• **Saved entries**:
+===+

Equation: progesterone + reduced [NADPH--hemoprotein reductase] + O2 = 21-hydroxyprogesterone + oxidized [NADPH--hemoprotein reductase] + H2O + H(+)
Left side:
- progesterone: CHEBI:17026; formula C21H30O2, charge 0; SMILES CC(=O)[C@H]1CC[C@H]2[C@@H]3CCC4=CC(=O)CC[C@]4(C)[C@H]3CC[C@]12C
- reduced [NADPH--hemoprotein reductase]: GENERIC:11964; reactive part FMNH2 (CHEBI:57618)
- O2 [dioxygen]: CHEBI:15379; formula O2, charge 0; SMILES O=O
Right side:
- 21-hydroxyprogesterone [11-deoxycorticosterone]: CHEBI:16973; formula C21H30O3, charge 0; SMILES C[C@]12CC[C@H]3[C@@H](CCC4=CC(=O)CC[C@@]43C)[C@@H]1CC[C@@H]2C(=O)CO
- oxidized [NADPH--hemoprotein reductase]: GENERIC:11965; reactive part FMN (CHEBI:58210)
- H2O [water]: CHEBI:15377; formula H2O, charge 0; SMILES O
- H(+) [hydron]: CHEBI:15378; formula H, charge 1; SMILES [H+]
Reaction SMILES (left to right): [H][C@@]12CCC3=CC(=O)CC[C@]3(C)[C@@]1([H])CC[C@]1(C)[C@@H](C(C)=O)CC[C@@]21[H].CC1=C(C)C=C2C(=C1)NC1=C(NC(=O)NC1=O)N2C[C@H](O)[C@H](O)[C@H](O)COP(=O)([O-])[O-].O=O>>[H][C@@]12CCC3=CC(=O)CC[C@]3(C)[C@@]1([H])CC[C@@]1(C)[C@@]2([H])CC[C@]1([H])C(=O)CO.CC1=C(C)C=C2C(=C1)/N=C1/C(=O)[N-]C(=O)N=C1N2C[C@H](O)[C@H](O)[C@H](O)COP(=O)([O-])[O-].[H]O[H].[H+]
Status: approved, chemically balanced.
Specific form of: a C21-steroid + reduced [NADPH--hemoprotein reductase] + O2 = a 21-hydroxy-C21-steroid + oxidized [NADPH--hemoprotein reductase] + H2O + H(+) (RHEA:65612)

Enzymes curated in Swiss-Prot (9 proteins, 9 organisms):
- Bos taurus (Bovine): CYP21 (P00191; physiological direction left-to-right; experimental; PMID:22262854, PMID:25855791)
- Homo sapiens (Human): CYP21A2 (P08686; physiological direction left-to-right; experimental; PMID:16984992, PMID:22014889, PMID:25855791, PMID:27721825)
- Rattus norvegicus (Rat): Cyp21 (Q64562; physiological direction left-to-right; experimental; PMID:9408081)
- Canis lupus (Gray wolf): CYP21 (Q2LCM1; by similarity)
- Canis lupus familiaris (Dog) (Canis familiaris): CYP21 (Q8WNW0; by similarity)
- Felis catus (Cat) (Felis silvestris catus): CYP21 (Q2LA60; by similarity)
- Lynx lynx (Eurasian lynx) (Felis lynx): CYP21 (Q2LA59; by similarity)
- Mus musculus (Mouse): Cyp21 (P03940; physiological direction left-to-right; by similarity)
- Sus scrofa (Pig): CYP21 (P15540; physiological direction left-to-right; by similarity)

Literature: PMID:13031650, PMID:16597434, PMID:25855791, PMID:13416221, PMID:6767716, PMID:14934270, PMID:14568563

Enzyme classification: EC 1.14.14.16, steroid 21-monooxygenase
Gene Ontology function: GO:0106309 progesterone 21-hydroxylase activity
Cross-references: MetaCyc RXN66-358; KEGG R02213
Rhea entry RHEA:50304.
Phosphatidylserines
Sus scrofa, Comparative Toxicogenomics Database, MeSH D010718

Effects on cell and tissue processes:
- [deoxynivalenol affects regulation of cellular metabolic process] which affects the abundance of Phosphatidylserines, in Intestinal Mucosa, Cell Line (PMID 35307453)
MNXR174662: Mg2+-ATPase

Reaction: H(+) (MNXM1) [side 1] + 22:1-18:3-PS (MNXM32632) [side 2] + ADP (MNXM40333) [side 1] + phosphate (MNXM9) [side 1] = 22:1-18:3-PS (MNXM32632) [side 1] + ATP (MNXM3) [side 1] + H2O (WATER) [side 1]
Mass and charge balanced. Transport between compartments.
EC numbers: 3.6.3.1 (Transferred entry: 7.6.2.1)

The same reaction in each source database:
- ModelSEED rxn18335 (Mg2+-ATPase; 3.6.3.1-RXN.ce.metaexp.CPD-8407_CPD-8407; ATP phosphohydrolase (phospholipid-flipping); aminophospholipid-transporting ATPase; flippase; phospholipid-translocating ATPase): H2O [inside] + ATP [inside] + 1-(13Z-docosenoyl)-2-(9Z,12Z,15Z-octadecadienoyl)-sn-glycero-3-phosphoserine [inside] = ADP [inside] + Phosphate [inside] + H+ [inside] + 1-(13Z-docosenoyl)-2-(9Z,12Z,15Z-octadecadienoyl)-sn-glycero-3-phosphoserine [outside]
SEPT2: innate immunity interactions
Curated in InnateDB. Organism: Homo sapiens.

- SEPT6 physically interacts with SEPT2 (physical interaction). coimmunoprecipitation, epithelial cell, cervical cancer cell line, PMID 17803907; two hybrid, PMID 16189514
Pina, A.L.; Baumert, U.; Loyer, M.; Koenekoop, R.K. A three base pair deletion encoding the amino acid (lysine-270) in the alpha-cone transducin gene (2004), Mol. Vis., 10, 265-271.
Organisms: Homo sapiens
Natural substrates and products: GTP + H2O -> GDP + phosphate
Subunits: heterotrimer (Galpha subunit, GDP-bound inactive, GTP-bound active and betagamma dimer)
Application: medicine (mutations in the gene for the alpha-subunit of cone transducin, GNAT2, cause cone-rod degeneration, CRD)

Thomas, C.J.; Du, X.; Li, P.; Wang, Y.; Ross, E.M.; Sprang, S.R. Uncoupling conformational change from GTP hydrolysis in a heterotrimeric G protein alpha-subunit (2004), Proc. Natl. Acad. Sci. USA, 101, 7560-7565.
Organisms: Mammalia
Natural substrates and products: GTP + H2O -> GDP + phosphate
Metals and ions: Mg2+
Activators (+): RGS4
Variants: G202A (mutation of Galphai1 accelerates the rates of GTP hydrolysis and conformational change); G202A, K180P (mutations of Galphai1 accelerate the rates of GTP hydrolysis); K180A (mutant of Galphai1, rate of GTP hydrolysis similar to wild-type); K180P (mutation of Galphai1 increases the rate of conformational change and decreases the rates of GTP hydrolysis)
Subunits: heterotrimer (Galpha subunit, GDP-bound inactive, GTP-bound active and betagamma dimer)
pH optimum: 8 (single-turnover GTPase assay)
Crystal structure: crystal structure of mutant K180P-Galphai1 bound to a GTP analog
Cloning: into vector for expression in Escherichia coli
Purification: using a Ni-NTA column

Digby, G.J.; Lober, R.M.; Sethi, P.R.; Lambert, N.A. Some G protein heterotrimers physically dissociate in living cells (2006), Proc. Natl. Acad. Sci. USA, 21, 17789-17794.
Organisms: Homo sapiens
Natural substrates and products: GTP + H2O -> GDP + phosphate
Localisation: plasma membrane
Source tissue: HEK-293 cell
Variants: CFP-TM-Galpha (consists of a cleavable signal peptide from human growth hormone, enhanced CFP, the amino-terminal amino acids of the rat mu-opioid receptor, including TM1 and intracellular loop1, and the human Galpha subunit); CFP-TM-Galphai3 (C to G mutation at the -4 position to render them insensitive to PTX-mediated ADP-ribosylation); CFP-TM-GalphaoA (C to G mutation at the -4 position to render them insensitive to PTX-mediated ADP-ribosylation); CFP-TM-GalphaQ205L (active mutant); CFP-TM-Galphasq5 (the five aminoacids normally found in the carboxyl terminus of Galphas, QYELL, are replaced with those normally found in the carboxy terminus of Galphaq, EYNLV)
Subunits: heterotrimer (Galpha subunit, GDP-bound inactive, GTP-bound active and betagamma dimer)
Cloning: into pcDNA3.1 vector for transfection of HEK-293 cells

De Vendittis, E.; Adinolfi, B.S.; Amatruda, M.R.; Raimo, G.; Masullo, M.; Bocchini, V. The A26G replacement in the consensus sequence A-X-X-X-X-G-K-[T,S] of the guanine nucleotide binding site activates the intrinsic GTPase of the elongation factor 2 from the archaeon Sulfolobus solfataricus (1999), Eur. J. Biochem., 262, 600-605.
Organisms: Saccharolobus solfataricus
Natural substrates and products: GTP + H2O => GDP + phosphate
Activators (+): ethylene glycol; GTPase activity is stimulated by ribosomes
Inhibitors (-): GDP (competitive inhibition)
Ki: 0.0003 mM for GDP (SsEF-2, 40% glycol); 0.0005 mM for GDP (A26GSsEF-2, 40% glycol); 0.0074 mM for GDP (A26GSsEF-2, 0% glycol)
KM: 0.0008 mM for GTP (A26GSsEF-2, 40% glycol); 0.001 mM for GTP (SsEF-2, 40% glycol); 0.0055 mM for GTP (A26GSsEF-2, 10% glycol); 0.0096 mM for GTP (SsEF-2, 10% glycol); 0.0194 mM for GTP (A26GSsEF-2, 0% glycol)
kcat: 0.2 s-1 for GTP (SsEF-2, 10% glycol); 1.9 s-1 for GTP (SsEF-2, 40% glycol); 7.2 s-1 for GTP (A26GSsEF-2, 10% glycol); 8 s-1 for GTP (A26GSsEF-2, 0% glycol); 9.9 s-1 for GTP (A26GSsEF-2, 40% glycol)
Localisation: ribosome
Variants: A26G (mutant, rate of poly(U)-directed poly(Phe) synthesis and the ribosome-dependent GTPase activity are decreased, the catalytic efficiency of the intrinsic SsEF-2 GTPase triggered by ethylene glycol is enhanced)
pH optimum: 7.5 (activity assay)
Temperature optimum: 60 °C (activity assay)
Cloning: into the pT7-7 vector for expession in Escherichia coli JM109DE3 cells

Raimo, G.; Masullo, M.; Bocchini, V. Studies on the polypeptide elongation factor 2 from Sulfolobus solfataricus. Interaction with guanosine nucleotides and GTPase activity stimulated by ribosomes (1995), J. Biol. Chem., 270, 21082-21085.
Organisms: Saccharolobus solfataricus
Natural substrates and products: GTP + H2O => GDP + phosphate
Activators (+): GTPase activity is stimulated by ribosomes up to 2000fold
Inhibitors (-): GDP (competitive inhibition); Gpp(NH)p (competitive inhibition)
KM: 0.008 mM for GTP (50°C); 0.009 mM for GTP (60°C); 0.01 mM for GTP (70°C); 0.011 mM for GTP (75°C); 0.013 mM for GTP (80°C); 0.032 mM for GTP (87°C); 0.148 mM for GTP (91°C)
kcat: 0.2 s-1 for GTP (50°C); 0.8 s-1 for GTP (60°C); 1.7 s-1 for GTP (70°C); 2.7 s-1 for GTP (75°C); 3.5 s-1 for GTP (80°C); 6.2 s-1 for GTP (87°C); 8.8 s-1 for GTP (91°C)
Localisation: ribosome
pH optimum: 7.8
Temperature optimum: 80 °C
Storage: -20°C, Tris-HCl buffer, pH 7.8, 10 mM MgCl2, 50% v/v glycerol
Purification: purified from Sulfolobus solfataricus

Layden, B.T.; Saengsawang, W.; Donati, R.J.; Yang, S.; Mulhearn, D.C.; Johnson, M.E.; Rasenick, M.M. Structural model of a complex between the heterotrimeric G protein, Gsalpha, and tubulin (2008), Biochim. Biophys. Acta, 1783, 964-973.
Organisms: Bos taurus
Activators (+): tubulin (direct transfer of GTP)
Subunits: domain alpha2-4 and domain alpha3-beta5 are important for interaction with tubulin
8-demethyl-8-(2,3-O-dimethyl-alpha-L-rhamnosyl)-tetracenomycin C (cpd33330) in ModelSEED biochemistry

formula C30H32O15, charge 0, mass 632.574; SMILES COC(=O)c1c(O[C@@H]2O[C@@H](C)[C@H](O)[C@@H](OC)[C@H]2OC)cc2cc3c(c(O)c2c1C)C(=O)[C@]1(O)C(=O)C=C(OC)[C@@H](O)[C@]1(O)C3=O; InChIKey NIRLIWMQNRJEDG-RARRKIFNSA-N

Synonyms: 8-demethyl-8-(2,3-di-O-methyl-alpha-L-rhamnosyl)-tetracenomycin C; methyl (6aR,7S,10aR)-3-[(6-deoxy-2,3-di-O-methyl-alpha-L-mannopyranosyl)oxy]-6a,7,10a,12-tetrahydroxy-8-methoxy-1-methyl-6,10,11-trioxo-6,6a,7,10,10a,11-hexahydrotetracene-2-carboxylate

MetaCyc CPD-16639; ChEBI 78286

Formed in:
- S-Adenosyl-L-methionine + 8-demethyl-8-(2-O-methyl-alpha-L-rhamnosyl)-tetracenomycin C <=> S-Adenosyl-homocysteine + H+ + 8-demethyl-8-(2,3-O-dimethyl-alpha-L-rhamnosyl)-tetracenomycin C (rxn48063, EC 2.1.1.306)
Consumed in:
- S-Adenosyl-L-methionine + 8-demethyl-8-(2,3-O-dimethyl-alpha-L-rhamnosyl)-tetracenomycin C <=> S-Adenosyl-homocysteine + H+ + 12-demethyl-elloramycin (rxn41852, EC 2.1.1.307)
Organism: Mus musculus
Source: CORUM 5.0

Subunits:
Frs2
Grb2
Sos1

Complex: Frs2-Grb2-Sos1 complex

+===+

• **EXERCISE BRIEF**:
Lines from the entries that contain the string "oxidized" are what must be copied.

• **OUTPUT BELOW**:
Equation: progesterone + reduced [NADPH--hemoprotein reductase] + O2 = 21-hydroxyprogesterone + oxidized [NADPH--hemoprotein reductase] + H2O + H(+)
- oxidized [NADPH--hemoprotein reductase]: GENERIC:11965; reactive part FMN (CHEBI:58210)
Specific form of: a C21-steroid + reduced [NADPH--hemoprotein reductase] + O2 = a 21-hydroxy-C21-steroid + oxidized [NADPH--hemoprotein reductase] + H2O + H(+) (RHEA:65612)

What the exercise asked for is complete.